- Born: Joyce Lee Nevaquaya July 3, 1932 Apache, Oklahoma, U.S.
- Died: March 5, 1996 (aged 63) Lawton, Oklahoma, U.S.
- Citizenship: Comanche Nation and American
- Known for: Flatstyle painting, reviving Southern Plains courting flute
- Spouse: Charlotte
- Children: Sonny, Jereaux, Sue, Edmond, Joycetta, Timothy, Sonia, Joseph, and Calvert
- Parents: Lean Nevaquaya (father); Victoria Weryackwe Nevaquaya (mother);
- Awards: NEA National Heritage Fellow 1986

= Doc Tate Nevaquaya =

Comanche flute player and painter (1932–1996)

Joyce Lee "Doc" Tate Nevaquaya (July 3, 1932 – March 5, 1996) was a Comanche flute player and painter from Apache, Oklahoma.
He is known for his contribution to the Native American flute music.

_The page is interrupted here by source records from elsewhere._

RNA processing > pre-mRNA splicing > U6-associated LSm accessory ribonucleoprotein complex > component LSm7
Panicum hallii, MapMan bin assignment (PLAZA 5.0)

Identifier: 16.2.3.7
Parent terms: is a RNA processing > pre-mRNA splicing > U6-associated LSm accessory ribonucleoprotein complex

Genes assigned to this bin (1):
- Pahal.7G306100
Pathway: Lysine degradation - Nonomuraea fuscirosea
KEGG pathway nfs00310
Organism: Nonomuraea fuscirosea (Prokaryotes > Bacteria > Actinomycetota > Nonomuraea)
Class: Metabolism > Amino acid metabolism

## Lysine degradation, bacteria, L-lysine => succinate (module M00956, partly present)
1. L-Lysine => Cadaverine. Reaction R00462. No gene of this genome is placed on this step.
2. Cadaverine => 5-Aminopentanal. Reaction R12214. No gene of this genome is placed on this step.
3. 5-Aminopentanal => 5-Aminopentanoate. 5-Aminopentanal + NAD+ + H2O <=> 5-Aminopentanoate + NADH + H+ (R12215, EC 1.2.1.19). Catalysed by aminobutyraldehyde dehydrogenase: OIE67_37170.
4. 5-Aminopentanoate <=> 5-Oxopentanoate. 5-Aminopentanoate + 2-Oxoglutarate <=> 5-Oxopentanoate + L-Glutamate (R02274, EC 2.6.1.48). Catalysed by 4-aminobutyrate aminotransferase / (S)-3-amino-2-methylpropionate transaminase / 5-aminovalerate transaminase: gabT (OIE67_36515).
5. 5-Oxopentanoate <=> Glutarate. 5-Oxopentanoate + NAD+ + H2O <=> Glutarate + NADH + H+ (R02401, EC 1.2.1.20). Catalysed by succinate-semialdehyde dehydrogenase / glutarate-semialdehyde dehydrogenase: OIE67_04330, OIE67_16355, OIE67_30515, OIE67_41870, OIE67_49950.
6. Glutarate + 2-Oxoglutarate => (S)-2-Hydroxyglutarate + Succinate. Reaction R12216. No gene of this genome is placed on this step.
7. (S)-2-Hydroxyglutarate => 2-Oxoglutarate. (S)-2-Hydroxyglutarate + Quinone <=> 2-Oxoglutarate + Hydroquinone (R12217, EC 1.1.5.13). Catalysed by (S)-2-hydroxyglutarate dehydrogenase: lhgO (OIE67_51925).

## Further reactions
- Glutaryl-CoA => Crotonoyl-CoA. Glutaryl-CoA + Electron-transferring flavoprotein <=> Crotonoyl-CoA + Reduced electron-transferring flavoprotein + CO2 (R02488, EC 1.3.8.6). Catalysed by glutaryl-CoA dehydrogenase: OIE67_33250, OIE67_51145.
- Crotonoyl-CoA => (S)-3-Hydroxybutanoyl-CoA. (S)-3-Hydroxybutanoyl-CoA <=> Crotonoyl-CoA + H2O (R03026, EC 4.2.1.17). Catalysed by enoyl-CoA hydratase: OIE67_00810, OIE67_55265.
- Acetoacetyl-CoA => Acetyl-CoA. 2 Acetyl-CoA <=> CoA + Acetoacetyl-CoA (R00238, EC 2.3.1.9). Catalysed by acetyl-CoA C-acetyltransferase: OIE67_00290, OIE67_19760, OIE67_37740, OIE67_39830, OIE67_54125.
- L-Lysine <=> D-Lysine (R00460, EC 5.1.1.10). Catalysed by amino-acid racemase: OIE67_19710.
- Enzyme N6-(dihydrolipoyl)lysine => Enzyme N6-(lipoyl)lysine. Enzyme N6-(dihydrolipoyl)lysine + NAD+ <=> Enzyme N6-(lipoyl)lysine + NADH + H+ (R07618, EC 1.8.1.4). Catalysed by dihydrolipoyl dehydrogenase: lpdA (OIE67_29150), lpdA (OIE67_51300).
- 4-Trimethylammoniobutanal => 4-Trimethylammoniobutanoate. 4-Trimethylammoniobutanal + NAD+ + H2O <=> 4-Trimethylammoniobutanoate + NADH + H+ (R03283, EC 1.2.1.3). Catalysed by aldehyde dehydrogenase (NAD+): OIE67_01535, OIE67_04545, OIE67_05400, OIE67_17745, OIE67_20795, OIE67_43795, OIE67_51195.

His efforts in learning how to make Comanche flutes and play as well as compose contemporary Comanche flute music is considered to have saved the declining art from being lost completely. However, he said he considered himself a painter first, and painting was his primary art throughout his life.

==Early life==
Joyce Lee Nevaquaya was born in 1932 in Apache, Oklahoma, to two Comanche parents, Victoria and Lean Nevaquaya. His parents died when Nevaquaya was only 13, so he lived with his grandparents, who taught him Comanche ways. and he was raised in the Native American Church and attended meetings frequently.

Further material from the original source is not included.